**TASK DESCRIPTION**
Using the records below, output the stretch that opens with the line containing "148. IPC synthase" and closes with the line containing "151. IPC synthase", exactly and including both lines, with nothing more.

**DATA FOR THE TASK**

---+---

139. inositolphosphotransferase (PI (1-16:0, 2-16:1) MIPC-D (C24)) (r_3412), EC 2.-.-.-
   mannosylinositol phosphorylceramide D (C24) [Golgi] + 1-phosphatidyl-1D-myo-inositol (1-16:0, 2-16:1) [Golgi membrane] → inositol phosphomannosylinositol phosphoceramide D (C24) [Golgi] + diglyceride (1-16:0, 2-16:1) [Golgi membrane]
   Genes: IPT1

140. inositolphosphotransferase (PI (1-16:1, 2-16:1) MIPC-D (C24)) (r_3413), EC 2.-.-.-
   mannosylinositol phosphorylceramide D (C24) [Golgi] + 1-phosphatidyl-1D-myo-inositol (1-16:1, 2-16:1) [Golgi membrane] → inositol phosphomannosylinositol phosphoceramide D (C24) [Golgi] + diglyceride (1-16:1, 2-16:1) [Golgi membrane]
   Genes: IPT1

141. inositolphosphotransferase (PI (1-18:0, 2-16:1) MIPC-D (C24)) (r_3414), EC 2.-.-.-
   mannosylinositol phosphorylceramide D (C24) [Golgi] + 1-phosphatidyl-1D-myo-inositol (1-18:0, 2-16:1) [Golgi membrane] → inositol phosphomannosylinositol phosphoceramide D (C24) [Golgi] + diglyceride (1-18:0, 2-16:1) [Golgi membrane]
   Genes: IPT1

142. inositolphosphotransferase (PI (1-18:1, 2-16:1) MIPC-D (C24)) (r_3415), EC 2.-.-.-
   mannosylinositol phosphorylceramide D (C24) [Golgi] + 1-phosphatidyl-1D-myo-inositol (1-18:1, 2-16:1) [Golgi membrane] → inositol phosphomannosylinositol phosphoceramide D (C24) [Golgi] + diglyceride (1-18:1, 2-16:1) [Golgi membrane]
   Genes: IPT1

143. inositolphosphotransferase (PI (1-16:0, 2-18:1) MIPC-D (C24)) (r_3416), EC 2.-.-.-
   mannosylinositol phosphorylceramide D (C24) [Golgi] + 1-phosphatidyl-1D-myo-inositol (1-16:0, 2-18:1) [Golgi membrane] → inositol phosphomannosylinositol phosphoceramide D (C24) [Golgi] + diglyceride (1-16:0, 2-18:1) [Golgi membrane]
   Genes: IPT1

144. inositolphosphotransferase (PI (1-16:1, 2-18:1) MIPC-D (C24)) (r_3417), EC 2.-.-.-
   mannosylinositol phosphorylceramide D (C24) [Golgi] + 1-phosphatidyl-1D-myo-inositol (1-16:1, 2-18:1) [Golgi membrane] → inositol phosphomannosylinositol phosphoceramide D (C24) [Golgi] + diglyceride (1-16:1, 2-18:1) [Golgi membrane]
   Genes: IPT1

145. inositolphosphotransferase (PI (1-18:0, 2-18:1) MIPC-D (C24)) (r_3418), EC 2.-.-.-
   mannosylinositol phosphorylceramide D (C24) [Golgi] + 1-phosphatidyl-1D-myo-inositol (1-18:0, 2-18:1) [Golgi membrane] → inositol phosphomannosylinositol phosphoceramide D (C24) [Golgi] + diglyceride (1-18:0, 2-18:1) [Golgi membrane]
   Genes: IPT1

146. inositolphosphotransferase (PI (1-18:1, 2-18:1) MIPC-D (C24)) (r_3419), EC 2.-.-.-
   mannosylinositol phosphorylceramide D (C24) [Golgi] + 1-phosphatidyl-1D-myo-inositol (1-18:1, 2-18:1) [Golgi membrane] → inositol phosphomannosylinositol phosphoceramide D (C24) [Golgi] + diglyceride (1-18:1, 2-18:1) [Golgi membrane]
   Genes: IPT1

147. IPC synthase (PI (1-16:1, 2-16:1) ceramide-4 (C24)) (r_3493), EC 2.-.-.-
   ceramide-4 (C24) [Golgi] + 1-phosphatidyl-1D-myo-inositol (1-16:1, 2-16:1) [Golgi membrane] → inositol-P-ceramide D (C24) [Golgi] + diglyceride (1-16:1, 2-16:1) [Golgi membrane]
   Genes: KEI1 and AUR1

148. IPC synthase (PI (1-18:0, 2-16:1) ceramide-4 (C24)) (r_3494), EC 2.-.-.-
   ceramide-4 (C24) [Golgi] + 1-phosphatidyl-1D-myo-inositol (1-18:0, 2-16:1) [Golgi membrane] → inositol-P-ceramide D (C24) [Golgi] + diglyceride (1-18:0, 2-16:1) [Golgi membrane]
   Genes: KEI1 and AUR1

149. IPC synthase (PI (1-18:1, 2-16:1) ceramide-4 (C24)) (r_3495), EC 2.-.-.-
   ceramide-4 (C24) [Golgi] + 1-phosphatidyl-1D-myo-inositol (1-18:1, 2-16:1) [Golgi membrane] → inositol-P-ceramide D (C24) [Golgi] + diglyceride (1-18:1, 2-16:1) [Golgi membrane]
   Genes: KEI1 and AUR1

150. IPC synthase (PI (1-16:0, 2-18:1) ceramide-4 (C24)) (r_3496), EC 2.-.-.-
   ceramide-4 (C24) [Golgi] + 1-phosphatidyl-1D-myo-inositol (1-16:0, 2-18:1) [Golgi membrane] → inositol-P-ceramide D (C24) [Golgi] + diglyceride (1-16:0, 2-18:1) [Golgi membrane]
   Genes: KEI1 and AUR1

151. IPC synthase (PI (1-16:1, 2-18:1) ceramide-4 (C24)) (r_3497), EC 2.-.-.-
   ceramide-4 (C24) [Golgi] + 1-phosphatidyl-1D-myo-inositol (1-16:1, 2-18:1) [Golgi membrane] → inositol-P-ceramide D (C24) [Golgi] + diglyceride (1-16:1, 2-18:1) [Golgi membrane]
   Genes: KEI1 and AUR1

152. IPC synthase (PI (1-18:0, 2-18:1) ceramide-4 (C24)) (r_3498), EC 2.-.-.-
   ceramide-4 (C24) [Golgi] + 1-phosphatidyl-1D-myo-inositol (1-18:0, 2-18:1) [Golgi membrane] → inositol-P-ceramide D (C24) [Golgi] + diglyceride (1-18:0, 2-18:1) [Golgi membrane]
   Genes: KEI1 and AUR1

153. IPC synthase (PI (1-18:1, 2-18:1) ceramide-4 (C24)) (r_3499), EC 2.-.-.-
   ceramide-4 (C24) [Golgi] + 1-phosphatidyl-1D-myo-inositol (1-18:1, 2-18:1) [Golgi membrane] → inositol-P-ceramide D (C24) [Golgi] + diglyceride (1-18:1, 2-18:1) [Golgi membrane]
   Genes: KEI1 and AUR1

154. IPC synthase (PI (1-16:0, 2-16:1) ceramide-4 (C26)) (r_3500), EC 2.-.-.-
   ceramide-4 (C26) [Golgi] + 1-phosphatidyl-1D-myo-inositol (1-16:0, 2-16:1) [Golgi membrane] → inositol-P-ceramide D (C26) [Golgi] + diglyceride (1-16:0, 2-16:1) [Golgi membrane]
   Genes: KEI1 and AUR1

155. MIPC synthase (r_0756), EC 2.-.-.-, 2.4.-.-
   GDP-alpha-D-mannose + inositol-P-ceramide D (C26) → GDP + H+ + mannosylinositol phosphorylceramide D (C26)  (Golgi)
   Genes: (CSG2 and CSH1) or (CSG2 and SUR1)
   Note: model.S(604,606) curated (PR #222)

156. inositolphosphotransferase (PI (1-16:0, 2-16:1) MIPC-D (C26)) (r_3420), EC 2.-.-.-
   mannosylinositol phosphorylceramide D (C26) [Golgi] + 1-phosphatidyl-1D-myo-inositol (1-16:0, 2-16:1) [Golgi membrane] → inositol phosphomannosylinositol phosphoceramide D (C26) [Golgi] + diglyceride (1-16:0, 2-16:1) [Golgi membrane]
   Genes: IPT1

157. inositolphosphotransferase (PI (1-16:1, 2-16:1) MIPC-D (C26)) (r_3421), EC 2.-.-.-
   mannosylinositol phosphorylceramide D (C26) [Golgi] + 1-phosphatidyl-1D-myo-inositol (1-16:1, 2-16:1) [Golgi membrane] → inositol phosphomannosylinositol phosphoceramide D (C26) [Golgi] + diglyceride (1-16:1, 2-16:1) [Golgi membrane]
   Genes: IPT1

---+---

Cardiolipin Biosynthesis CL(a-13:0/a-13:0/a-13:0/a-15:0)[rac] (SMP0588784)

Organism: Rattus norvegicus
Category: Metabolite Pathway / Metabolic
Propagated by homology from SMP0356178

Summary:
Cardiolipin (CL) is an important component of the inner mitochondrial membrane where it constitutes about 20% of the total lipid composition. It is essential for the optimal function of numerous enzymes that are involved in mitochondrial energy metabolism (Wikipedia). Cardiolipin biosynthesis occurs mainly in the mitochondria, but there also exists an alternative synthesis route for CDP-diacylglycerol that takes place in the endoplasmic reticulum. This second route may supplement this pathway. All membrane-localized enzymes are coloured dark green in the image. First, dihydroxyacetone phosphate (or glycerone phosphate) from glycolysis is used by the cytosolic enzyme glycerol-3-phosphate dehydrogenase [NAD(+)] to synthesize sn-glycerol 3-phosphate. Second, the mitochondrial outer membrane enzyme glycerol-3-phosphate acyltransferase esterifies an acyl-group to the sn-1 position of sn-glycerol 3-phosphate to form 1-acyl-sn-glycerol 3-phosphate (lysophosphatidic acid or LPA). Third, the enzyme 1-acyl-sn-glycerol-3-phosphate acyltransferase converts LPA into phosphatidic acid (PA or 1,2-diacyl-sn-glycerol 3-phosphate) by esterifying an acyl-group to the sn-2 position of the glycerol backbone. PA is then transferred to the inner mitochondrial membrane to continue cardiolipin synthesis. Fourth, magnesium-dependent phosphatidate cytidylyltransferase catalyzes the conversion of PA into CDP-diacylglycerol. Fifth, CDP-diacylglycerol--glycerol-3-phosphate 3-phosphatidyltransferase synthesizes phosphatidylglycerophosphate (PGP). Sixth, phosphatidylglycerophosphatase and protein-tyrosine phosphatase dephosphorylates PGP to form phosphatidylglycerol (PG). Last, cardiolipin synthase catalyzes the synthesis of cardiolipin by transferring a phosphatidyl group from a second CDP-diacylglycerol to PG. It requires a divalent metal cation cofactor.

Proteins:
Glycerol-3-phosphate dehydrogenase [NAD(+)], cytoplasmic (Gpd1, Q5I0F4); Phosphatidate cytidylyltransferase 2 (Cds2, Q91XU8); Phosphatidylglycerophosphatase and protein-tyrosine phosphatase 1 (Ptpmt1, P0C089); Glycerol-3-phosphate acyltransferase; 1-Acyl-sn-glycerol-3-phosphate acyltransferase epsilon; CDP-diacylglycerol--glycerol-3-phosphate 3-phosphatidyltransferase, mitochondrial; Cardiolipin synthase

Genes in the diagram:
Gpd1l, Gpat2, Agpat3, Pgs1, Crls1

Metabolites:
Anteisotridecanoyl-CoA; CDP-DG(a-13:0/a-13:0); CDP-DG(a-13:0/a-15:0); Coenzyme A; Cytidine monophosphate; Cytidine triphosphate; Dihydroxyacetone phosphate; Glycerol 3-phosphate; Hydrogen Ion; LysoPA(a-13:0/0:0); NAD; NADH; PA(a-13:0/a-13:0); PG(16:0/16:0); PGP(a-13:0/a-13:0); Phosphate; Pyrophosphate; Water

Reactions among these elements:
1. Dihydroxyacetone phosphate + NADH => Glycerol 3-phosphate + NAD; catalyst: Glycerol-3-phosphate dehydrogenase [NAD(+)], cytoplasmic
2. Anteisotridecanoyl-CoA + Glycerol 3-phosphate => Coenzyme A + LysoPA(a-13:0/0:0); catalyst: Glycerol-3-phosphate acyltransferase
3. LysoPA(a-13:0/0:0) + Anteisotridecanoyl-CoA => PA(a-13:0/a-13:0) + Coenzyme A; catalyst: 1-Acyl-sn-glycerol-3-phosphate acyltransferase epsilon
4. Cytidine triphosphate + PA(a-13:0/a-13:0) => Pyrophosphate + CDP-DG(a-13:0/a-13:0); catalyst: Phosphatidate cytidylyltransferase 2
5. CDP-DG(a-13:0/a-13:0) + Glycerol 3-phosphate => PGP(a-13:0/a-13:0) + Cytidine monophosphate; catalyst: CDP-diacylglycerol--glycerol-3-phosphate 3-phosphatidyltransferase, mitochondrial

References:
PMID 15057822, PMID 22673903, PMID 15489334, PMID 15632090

---+---

**RESPONSE TO THE TASK**
148. IPC synthase (PI (1-18:0, 2-16:1) ceramide-4 (C24)) (r_3494), EC 2.-.-.-
   ceramide-4 (C24) [Golgi] + 1-phosphatidyl-1D-myo-inositol (1-18:0, 2-16:1) [Golgi membrane] → inositol-P-ceramide D (C24) [Golgi] + diglyceride (1-18:0, 2-16:1) [Golgi membrane]
   Genes: KEI1 and AUR1

149. IPC synthase (PI (1-18:1, 2-16:1) ceramide-4 (C24)) (r_3495), EC 2.-.-.-
   ceramide-4 (C24) [Golgi] + 1-phosphatidyl-1D-myo-inositol (1-18:1, 2-16:1) [Golgi membrane] → inositol-P-ceramide D (C24) [Golgi] + diglyceride (1-18:1, 2-16:1) [Golgi membrane]
   Genes: KEI1 and AUR1

150. IPC synthase (PI (1-16:0, 2-18:1) ceramide-4 (C24)) (r_3496), EC 2.-.-.-
   ceramide-4 (C24) [Golgi] + 1-phosphatidyl-1D-myo-inositol (1-16:0, 2-18:1) [Golgi membrane] → inositol-P-ceramide D (C24) [Golgi] + diglyceride (1-16:0, 2-18:1) [Golgi membrane]
   Genes: KEI1 and AUR1

151. IPC synthase (PI (1-16:1, 2-18:1) ceramide-4 (C24)) (r_3497), EC 2.-.-.-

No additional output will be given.